**TO DO**: Each record, in full, must be restated word for word.

*** Opening of THE DATA ***

Glycine, serine, alanine, and threonine metabolism in Lactococcus lactis subsp. lactis Il1403
Subsystem of AGORA 1.03 Lactococcus lactis subsp. lactis Il1403, a genome-scale metabolic model of Lactococcus lactis subsp. lactis Il1403. It holds 13 reactions and 15 genes.

- L-aspartate(1-) + ATP → 4-Phospho-L-aspartate + ADP in the cytosol. aspartate kinase, irreversible, encoded by g.613.peg.919.
- L-Aspartate 4-semialdehyde + Nicotinamide adenine dinucleotide phosphate + hydrogenphosphate ⇌ 4-Phospho-L-aspartate + proton + Nicotinamide adenine dinucleotide phosphate - reduced in the cytosol. aspartate-semialdehyde dehydrogenase (EC 1.2.1.11), encoded by 272623.1.peg.1664.
- Choline + Nicotinamide adenine dinucleotide → betaine aldehyde + proton + Nicotinamide adenine dinucleotide - reduced in the cytosol. choline dehydrogenase (EC 1.1.1, 1.1.1.1), encoded by g.613.peg.1933 or g.613.peg.1046 or g.613.peg.694.
- S-Aminomethyldihydrolipoylprotein + 5,6,7,8-Tetrahydrofolate → Dihydrolipolprotein + 5,10-Methylenetetrahydrofolate + Ammonium in the cytosol. glycine cleavage complex (EC 2.1.2.10), encoded by g.613.peg.848.
- L-serine + 5,6,7,8-Tetrahydrofolate ⇌ Glycine + Water + 5,10-Methylenetetrahydrofolate in the cytosol. Glycine Hydroxymethyltransferase, Reversible (EC 2.1.2.1), encoded by 272623.1.peg.616.
- L-homoserine + Nicotinamide adenine dinucleotide ⇌ L-Aspartate 4-semialdehyde + proton + Nicotinamide adenine dinucleotide - reduced in the cytosol. homoserine dehydrogenase (NADH), encoded by 272623.1.peg.1193.
- L-homoserine + Nicotinamide adenine dinucleotide phosphate ⇌ L-Aspartate 4-semialdehyde + proton + Nicotinamide adenine dinucleotide phosphate - reduced in the cytosol. homoserine dehydrogenase (NADPH) (EC 1.1.1.3), encoded by 272623.1.peg.1193.
- ATP + L-homoserine → ADP + proton + O-phosphonato-L-homoserine(2-) in the cytosol. homoserine kinase (EC 2.7.1.39), encoded by 272623.1.peg.1194.
- Water + O-phosphonato-L-homoserine(2-) → hydrogenphosphate + L-threonine in the cytosol. Threonine Synthase (EC 4.2.3.1), encoded by 272623.1.peg.2158.
- L-threonine → 2-Oxobutanoate + Ammonium in the cytosol. L-Threonine Deaminase (EC 4.3.1.19), encoded by 272623.1.peg.1262.
- 3-Phospho-D-glycerate + Nicotinamide adenine dinucleotide ⇌ 3-phosphonatooxypyruvate(3-) + proton + Nicotinamide adenine dinucleotide - reduced in the cytosol. 3-Phospho-D-glycerateNAD+ 2-oxidoreductase, encoded by 272623.1.peg.2042 or 272623.1.peg.619.
- 3-phosphonatooxypyruvate(3-) + L-glutamate(1-) → 2-Oxoglutarate + O-Phospho-L-serine in the cytosol. Phosphoserine Transaminase (EC 2.6.1.52), encoded by 272623.1.peg.618.
- Water + O-Phospho-L-serine → hydrogenphosphate + L-serine in the cytosol. Phosphoserine Phosphatase (L-Serine) (EC 3.1.3.3), encoded by 272623.1.peg.620.

Genes: 272623.1.peg.1664, g.613.peg.919, g.613.peg.1933, g.613.peg.1046, g.613.peg.694, g.613.peg.848, 272623.1.peg.616, 272623.1.peg.1193, 272623.1.peg.1194, 272623.1.peg.2042, 272623.1.peg.619, 272623.1.peg.618, 272623.1.peg.620, 272623.1.peg.1262, 272623.1.peg.2158
Path2Models BMID000000142108: Isoquinoline alkaloid biosynthesis
Organism: Bacteroides xylanisolvens XB1A
2 reactions and 4 genes.
The model assigns no subsystems; reactions are grouped by the KEGG pathway of their KEGG reaction. Arrows are two-way because the pipeline did not curate directions.

1. L-tyrosine:2-oxoglutarate aminotransferase, EC 2.6.1.1, 2.6.1.5, 2.6.1.57, 2.6.1.9
   2-oxoglutarate + L-tyrosine zwitterion ⇌ 3-(4-hydroxyphenyl)pyruvate + L-glutamate  (intracellular)
   Genes: BXY_09790 or BXY_44850 or BXY_26700 or BXY_42100
   KEGG R00734

2. L-Tyrosine:oxygen oxidoreductase (deaminating), EC 1.4.3.2
   H(+) + H2O + dioxygen + L-tyrosine zwitterion ⇌ H(+) + NH4(+) + 3-(4-hydroxyphenyl)pyruvate + hydrogen peroxide  (intracellular)
   Genes: BXY_09790 or BXY_26700 or BXY_42100 or BXY_44850
   KEGG R00729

*** Close of THE DATA ***

**COMPLETED TASK**:
Glycine, serine, alanine, and threonine metabolism in Lactococcus lactis subsp. lactis Il1403
Subsystem of AGORA 1.03 Lactococcus lactis subsp. lactis Il1403, a genome-scale metabolic model of Lactococcus lactis subsp. lactis Il1403. It holds 13 reactions and 15 genes.

- L-aspartate(1-) + ATP → 4-Phospho-L-aspartate + ADP in the cytosol. aspartate kinase, irreversible, encoded by g.613.peg.919.
- L-Aspartate 4-semialdehyde + Nicotinamide adenine dinucleotide phosphate + hydrogenphosphate ⇌ 4-Phospho-L-aspartate + proton + Nicotinamide adenine dinucleotide phosphate - reduced in the cytosol. aspartate-semialdehyde dehydrogenase (EC 1.2.1.11), encoded by 272623.1.peg.1664.
- Choline + Nicotinamide adenine dinucleotide → betaine aldehyde + proton + Nicotinamide adenine dinucleotide - reduced in the cytosol. choline dehydrogenase (EC 1.1.1, 1.1.1.1), encoded by g.613.peg.1933 or g.613.peg.1046 or g.613.peg.694.
- S-Aminomethyldihydrolipoylprotein + 5,6,7,8-Tetrahydrofolate → Dihydrolipolprotein + 5,10-Methylenetetrahydrofolate + Ammonium in the cytosol. glycine cleavage complex (EC 2.1.2.10), encoded by g.613.peg.848.
- L-serine + 5,6,7,8-Tetrahydrofolate ⇌ Glycine + Water + 5,10-Methylenetetrahydrofolate in the cytosol. Glycine Hydroxymethyltransferase, Reversible (EC 2.1.2.1), encoded by 272623.1.peg.616.
- L-homoserine + Nicotinamide adenine dinucleotide ⇌ L-Aspartate 4-semialdehyde + proton + Nicotinamide adenine dinucleotide - reduced in the cytosol. homoserine dehydrogenase (NADH), encoded by 272623.1.peg.1193.
- L-homoserine + Nicotinamide adenine dinucleotide phosphate ⇌ L-Aspartate 4-semialdehyde + proton + Nicotinamide adenine dinucleotide phosphate - reduced in the cytosol. homoserine dehydrogenase (NADPH) (EC 1.1.1.3), encoded by 272623.1.peg.1193.
- ATP + L-homoserine → ADP + proton + O-phosphonato-L-homoserine(2-) in the cytosol. homoserine kinase (EC 2.7.1.39), encoded by 272623.1.peg.1194.
- Water + O-phosphonato-L-homoserine(2-) → hydrogenphosphate + L-threonine in the cytosol. Threonine Synthase (EC 4.2.3.1), encoded by 272623.1.peg.2158.
- L-threonine → 2-Oxobutanoate + Ammonium in the cytosol. L-Threonine Deaminase (EC 4.3.1.19), encoded by 272623.1.peg.1262.
- 3-Phospho-D-glycerate + Nicotinamide adenine dinucleotide ⇌ 3-phosphonatooxypyruvate(3-) + proton + Nicotinamide adenine dinucleotide - reduced in the cytosol. 3-Phospho-D-glycerateNAD+ 2-oxidoreductase, encoded by 272623.1.peg.2042 or 272623.1.peg.619.
- 3-phosphonatooxypyruvate(3-) + L-glutamate(1-) → 2-Oxoglutarate + O-Phospho-L-serine in the cytosol. Phosphoserine Transaminase (EC 2.6.1.52), encoded by 272623.1.peg.618.
- Water + O-Phospho-L-serine → hydrogenphosphate + L-serine in the cytosol. Phosphoserine Phosphatase (L-Serine) (EC 3.1.3.3), encoded by 272623.1.peg.620.

Genes: 272623.1.peg.1664, g.613.peg.919, g.613.peg.1933, g.613.peg.1046, g.613.peg.694, g.613.peg.848, 272623.1.peg.616, 272623.1.peg.1193, 272623.1.peg.1194, 272623.1.peg.2042, 272623.1.peg.619, 272623.1.peg.618, 272623.1.peg.620, 272623.1.peg.1262, 272623.1.peg.2158
Path2Models BMID000000142108: Isoquinoline alkaloid biosynthesis
Organism: Bacteroides xylanisolvens XB1A
2 reactions and 4 genes.
The model assigns no subsystems; reactions are grouped by the KEGG pathway of their KEGG reaction. Arrows are two-way because the pipeline did not curate directions.

1. L-tyrosine:2-oxoglutarate aminotransferase, EC 2.6.1.1, 2.6.1.5, 2.6.1.57, 2.6.1.9
   2-oxoglutarate + L-tyrosine zwitterion ⇌ 3-(4-hydroxyphenyl)pyruvate + L-glutamate  (intracellular)
   Genes: BXY_09790 or BXY_44850 or BXY_26700 or BXY_42100
   KEGG R00734

2. L-Tyrosine:oxygen oxidoreductase (deaminating), EC 1.4.3.2
   H(+) + H2O + dioxygen + L-tyrosine zwitterion ⇌ H(+) + NH4(+) + 3-(4-hydroxyphenyl)pyruvate + hydrogen peroxide  (intracellular)
   Genes: BXY_09790 or BXY_26700 or BXY_42100 or BXY_44850
   KEGG R00729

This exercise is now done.